AIM OF THE TASK
Once you find the line with "no enzyme is" in the data that follows, repeat it and every line after it exactly, through the line with "Summary (from the".

(Saved entries)
....
Organism: Physcomitrella patens
Source: MossCyc enzyme list, placed on PMN pathways by enzyme name (computationally predicted pathway/genome database)

Reaction steps:
1. 5-phospho-α-D-ribose 1-diphosphate + uracil => diphosphate + UMP (EC 2.4.2.9)
   enzyme: uracil phosphoribosyltransferase, encoded by Pp3c22_13790, Pp3c21_7820, Pp3s46_310, Pp3c18_8810, Pp3c9_24300, Pp3c15_5700, Pp3c9_5950
2. ATP + UMP => ADP + UDP (EC 2.7.4.22, 2.7.4.14)
   enzyme: UMP kinase, encoded by Pp3c20_22890, Pp3c21_16350, Pp3c11_9650, Pp3c2_32010, Pp3c23_10070, Pp3c1_4090, Pp3c15_3780, Pp3c9_4500
3. ATP + UDP => ADP + UTP (EC 2.7.4.6)
   no enzyme is linked to this step in the database
4. ATP + UTP + L-glutamine + H2O => 2 H+ + ADP + phosphate + CTP + L-glutamate (EC 6.3.4.2)
   enzyme: CTP synthetase, encoded by Pp3c13_18710, Pp3c3_13060, Pp3c12_20560

Genes (18): Pp3c22_13790, Pp3c21_7820, Pp3s46_310, Pp3c18_8810, Pp3c9_24300, Pp3c15_5700, Pp3c9_5950, Pp3c20_22890, Pp3c21_16350, Pp3c11_9650, Pp3c2_32010, Pp3c23_10070, Pp3c1_4090, Pp3c15_3780, Pp3c9_4500, Pp3c13_18710, Pp3c3_13060, Pp3c12_20560

This is the pathway superpathway of pyrimidine nucleobases salvage

Identifier: PWY-7208
Pathway class: Pyrimidine Nucleotide Salvage
Sub-pathways: pyrimidine nucleobases salvage I; UTP and CTP de novo biosynthesis
Evidence in the reference record: computational

Summary (from the reference record of this pathway):
General Background The essential ribonucleoside triphosphates (UTP and CTP) can be synthesized either de novo (see superpathway of pyrimidine ribonucleotides de novo biosynthesis) or by utilizing free pyrimidine bases (uracil and cytosine) or their nucleosides (uridine and cytidine) by importing them from the environment. Both free bases and nucleosides can be imported into the cell by specialized transporters [PMID 8982282, 22616996, 22857534]. On the other hand, nucleotides (which are phosphorylated) can not be imported due to their negative charge, and thus can not be salvaged from the environment. Salvage is very important for many types of organisms and cells. Studies with the plant Arabidopsis thaliana showed that uracil salvage is necessary for early development [PMID 19563437] and that uridine salvage plays a crucial role in photoassimilate allocation and partioning [PMID 21828290]. The inability to salvage uracil caused a light-dependent dramatic pale-green to albino phenotype, dwarfism and the inability to produce viable progeny in loss-of-function mutants [PMID 19563437]. In mammals it is generally accepted that only the liver and kidney maintain de novo pyrimidine and purine synthesis, and supply other tissues and organs, including the brain, with pyrimidine nucleosides (mainly uridine) and purine nucleosides and bases for nucleotide synthesis [PMID 11782482, 15772079, 16769123]. Any of the pyrimidine bases and pyrimidine nucleosides can in theory serve as a total source of pyrimidine for ribonucleoside triphosphates biosynthesis (and subsequently for deoxyribonucleoside triphosphates synthesis). It is well documented that yeast prefer to salvage nucleobases, while animals prefer the salvage of nucleosides. About This Pathway The key enzyme in the salvage of the pyrimidine nucleobase uracil is (uracil phosphoribosyltransferase (EC 2.4.2.9) (UPRT), which transfers a phosphoribosyl group from 5-phospho-α-D-ribose 1-diphosphate (PRPP) to uracil, generating UMP in a single step. The enzyme is found in archaea, bacteria, lower eukaryotes and plants [PMID 16660311, 216696, 2189783, 8856065, 11773618, 14658380]. This pathway was shown to be the major route for uracil salvage in potato tubers [PMID 12244448]. Mammals lack the enzyme, and thereby are unable to perform the one-step salvage of uracil [PMID 15685165] and are limited to recycling pyrimidine nucleosides via uridine kinases (see pyrimidine ribonucleosides salvage I). Some archaea, bacteria and lower eukaryotes that possess the enzyme cytosine deaminase (EC 3.5.4.1) are also able to salvage exogenously supplied cytosine by converting it to uracil (see pyrimidine nucleobases salvage II). Once the nucleobases are converted to UMP, it can be phosphorylated to form the RNA building blocks UTP and CTP by the enzymes that participate in the de novo biosynthetic pathway, as described in the pathway UTP and CTP de novo biosynthesis.
no name ENZRXN-19303 | a 5,6-dihydrouracil16 in tRNA + NAD(P)+ <=> NAD(P)H + H+ + a uracil16 in tRNA | CCO-CYTOSOL | - | PENSP11T00000003158 | -
no name _1.14.13.63-RXN | 3-hydroxyphenylacetate + NAD(P)H + oxygen + H+ => homogentisate + NAD(P)+ + H2O | CCO-CYTOSOL | - | PENSP11T00000000054 | -
no name ENZRXN-12569 | homogentisate + oxygen => 4-maleyl-acetoacetate + H+ | CCO-CYTOSOL | - | PENSP11T00000000309 | -
no name ENZRXN-12574 | 4-maleyl-acetoacetate => 4-fumaryl-acetoacetate | CCO-CYTOSOL | - | PENSP11T00000006319 | -
no name ENZRXN-12576 | 4-fumaryl-acetoacetate + H2O => acetoacetate + fumarate + H+ | CCO-CYTOSOL | - | PENSP11T00000002286 | -
no name HYDROXYACID-OXOACID-TRANSHYDROGENASE-RXN | 2-oxoglutarate + (S)-3-hydroxybutanoate <=> acetoacetate + (R)-2-hydroxyglutarate | CCO-CYTOSOL | - | PENSP11T00000002767 | -
no name ENZRXNI-1601 | acetoacetate + succinyl-CoA => acetoacetyl-CoA + succinate | CCO-CYTOSOL | - | PENSP11T00000003245 and (PENSP11T00000003245 or PENSP11T00000000641) | -
no name ENZRXN-23227 | acetoacetyl-CoA + acetyl-CoA + H2O => (S)-3-hydroxy-3-methylglutaryl-CoA + CoA + H+ | CCO-CYTOSOL | - | PENSP11T00000006197 | -
no name ENZRXN66-1024 | (S)-3-hydroxy-3-methylglutaryl-CoA + 2 NADPH + 2 H+ => CoA + (R)-mevalonate + 2 NADP+ | CCO-CYTOSOL | - | PENSP11T00000003041 | -
no name ENZRXN-12487 | ATP + (R)-mevalonate => ADP + (R)-mevalonate 5-phosphate + H+ | CCO-CYTOSOL | - | PENSP11T00000005861 | -
no name ENZRXN-12486 | ATP + (R)-mevalonate 5-phosphate => ADP + (R)-mevalonate diphosphate | CCO-CYTOSOL | - | PENSP11T00000002436 | -
no name ENZRXN-951 | ATP + (R)-mevalonate diphosphate => ADP + CO2 + isopentenyl diphosphate + phosphate | CCO-CYTOSOL | - | PENSP11T00000004915 | -
no name ENZRXN-16604 | isopentenyl diphosphate + (2E,6E)-farnesyl diphosphate => geranylgeranyl diphosphate + diphosphate | CCO-CYTOSOL | - | PENSP11T00000001546 | -
no name ENZRXN-24210 | geranylgeranyl diphosphate => phomopsene + diphosphate | CCO-CYTOSOL | - | unknown gene | -
no name RXN-17086 | phomopsene => methyl phomopsenoate | CCO-CYTOSOL | - | unknown gene | -
no name ENZRXN-17874 | isopentenyl diphosphate + geranylgeranyl diphosphate => geranylfarnesyl diphosphate + diphosphate | CCO-CYTOSOL | - | PENSP11T00000000486 | -
no name ENZRXN-24325 | geranylfarnesyl diphosphate => stellata-2,6,19-triene + diphosphate | CCO-CYTOSOL | - | unknown gene | -
no name ENZRXN-24326 | stellata-2,6,19-triene + NADPH + oxygen + H+ => stellatic alcohol + NADP+ + H2O | CCO-CYTOSOL | - | unknown gene | -
no name ENZRXN-24327 | stellatic alcohol + NADPH + oxygen + H+ => stellatic aldehyde + NADP+ + 2 H2O | CCO-CYTOSOL | - | unknown gene | -
no name ENZRXN-24328 | stellatic aldehyde + NADPH + oxygen => stellatate + NADP+ + H2O | CCO-CYTOSOL | - | unknown gene | -
no name ENZRXN-12494 | geranylgeranyl diphosphate + a [protein]-L-cysteine <=> diphosphate + a [protein]-S-geranylgeranyl-L-cysteine | CCO-CYTOSOL | - | (PENSP11T00000005236 or PENSP11T00000006063) and PENSP11T00000006910 | -
no name ENZRXN-12792 | isopentenyl diphosphate <=> dimethylallyl diphosphate | CCO-CYTOSOL | - | PENSP11T00000003231 | -
no name ENZRXN-23013 | (R)-benzodiazepinedione + dimethylallyl diphosphate => aszonalenin + diphosphate | CCO-CYTOSOL | - | PENSP11T00000000316 | -
no name ENZRXN-17726 | fumigaclavine A + dimethylallyl diphosphate => fumigaclavine C + diphosphate | CCO-CYTOSOL | - | PENSP11T00000000316 | -
no name ENZRXN-6243 | dimethylallyl diphosphate + an adenosine37 in tRNA => N6-dimethylallyladenosine37 in tRNA + diphosphate | CCO-CYTOSOL | - | PENSP11T00000005584 | -
no name ENZRXN-23360 | 6-hydroxy-deoxybrevianamide E + dimethylallyl diphosphate => notoamide S + diphosphate | CCO-CYTOSOL | - | PENSP11T00000000316 | -
no name ENZRXN-12472 | dimethylallyl diphosphate + isopentenyl diphosphate => geranyl diphosphate + diphosphate | CCO-CYTOSOL | - | PENSP11T00000001162 | -
no name ENZRXN-24216 | geranyl diphosphate + H2O <=> geranyl monophosphate + H+ + phosphate | CCO-CYTOSOL | - | PENSP11T00000004861 | -
no name ENZRXN-24208 | isopentenyl diphosphate + geranyl diphosphate => (2E,6E)-farnesyl diphosphate + diphosphate | CCO-CYTOSOL | - | PENSP11T00000001546 | -
no name ENZRXN-23350 | 5,7-dihydroxy-4,6-dimethylphthalide + (2E,6E)-farnesyl diphosphate => farnesyl-5,7-dihydroxy-4,6-dimethylphthalide + diphosphate | CCO-CYTOSOL | - | PENSP11T00000000509 | -
no name ENZRXN-23351 | farnesyl-5,7-dihydroxy-4,6-dimethylphthalide + a reduced electron acceptor + oxygen => an oxidized electron acceptor + epoxyfarnesyl-5,7-dihydroxy-4,6-dimethylphthalide + H2O | CCO-CYTOSOL | - | PENSP11T00000006395 | -
no name HYDROPEROXIDI-ENZRXN | a reduced electron acceptor + hydrogen peroxide <=> an oxidized electron acceptor + 2 H2O | CCO-CYTOSOL | - | PENSP11T00000005017 | -
no name ENZRXN-22105 | an oxidized electron acceptor + (S)-tetrahydropapaverine => dihydropapaverine + a reduced electron acceptor + H+ | CCO-CYTOSOL | - | PENSP11T00000000249 | -
no name ENZRXN-22107 | an oxidized electron acceptor + dihydropapaverine => papaverine + a reduced electron acceptor | CCO-CYTOSOL | - | PENSP11T00000000249 | -
2-naphthoyl-coenzyme A reductase | 2-naphthoyl-CoA + a reduced electron acceptor => an oxidized electron acceptor + 5,6-dihydro-2-naphthoyl-CoA | CCO-CYTOSOL | - | PENSP11T00000002578 | -
no name ENZRXN-23989 | an oxidized electron acceptor + GTP + a 5,10-methylene-tetrahydrofolate + taurine + H2O + a uridine in tRNA <=> a 7,8-dihydrofolate + a reduced electron acceptor + GDP + 2 H+ + phosphate + a 5-taurinomethyluridine in tRNA | CCO-CYTOSOL | - | PENSP11T00000002144 and PENSP11T00000005086 | -
no name ENZRXN-19285 | a carboxy-adenylated + a reduced electron acceptor + an [L-cysteine desulfurase] L-cysteine persulfide => AMP + an oxidized electron acceptor + an [L-cysteine desulfurase]-L-cysteine + H+ + a thiocarboxylated | CCO-CYTOSOL | - | PENSP11T00000001775 | -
....
EXPECTED ANSWER
   no enzyme is linked to this step in the database
4. ATP + UTP + L-glutamine + H2O => 2 H+ + ADP + phosphate + CTP + L-glutamate (EC 6.3.4.2)
   enzyme: CTP synthetase, encoded by Pp3c13_18710, Pp3c3_13060, Pp3c12_20560

Genes (18): Pp3c22_13790, Pp3c21_7820, Pp3s46_310, Pp3c18_8810, Pp3c9_24300, Pp3c15_5700, Pp3c9_5950, Pp3c20_22890, Pp3c21_16350, Pp3c11_9650, Pp3c2_32010, Pp3c23_10070, Pp3c1_4090, Pp3c15_3780, Pp3c9_4500, Pp3c13_18710, Pp3c3_13060, Pp3c12_20560

This is the pathway superpathway of pyrimidine nucleobases salvage

Identifier: PWY-7208
Pathway class: Pyrimidine Nucleotide Salvage
Sub-pathways: pyrimidine nucleobases salvage I; UTP and CTP de novo biosynthesis
Evidence in the reference record: computational

Summary (from the reference record of this pathway):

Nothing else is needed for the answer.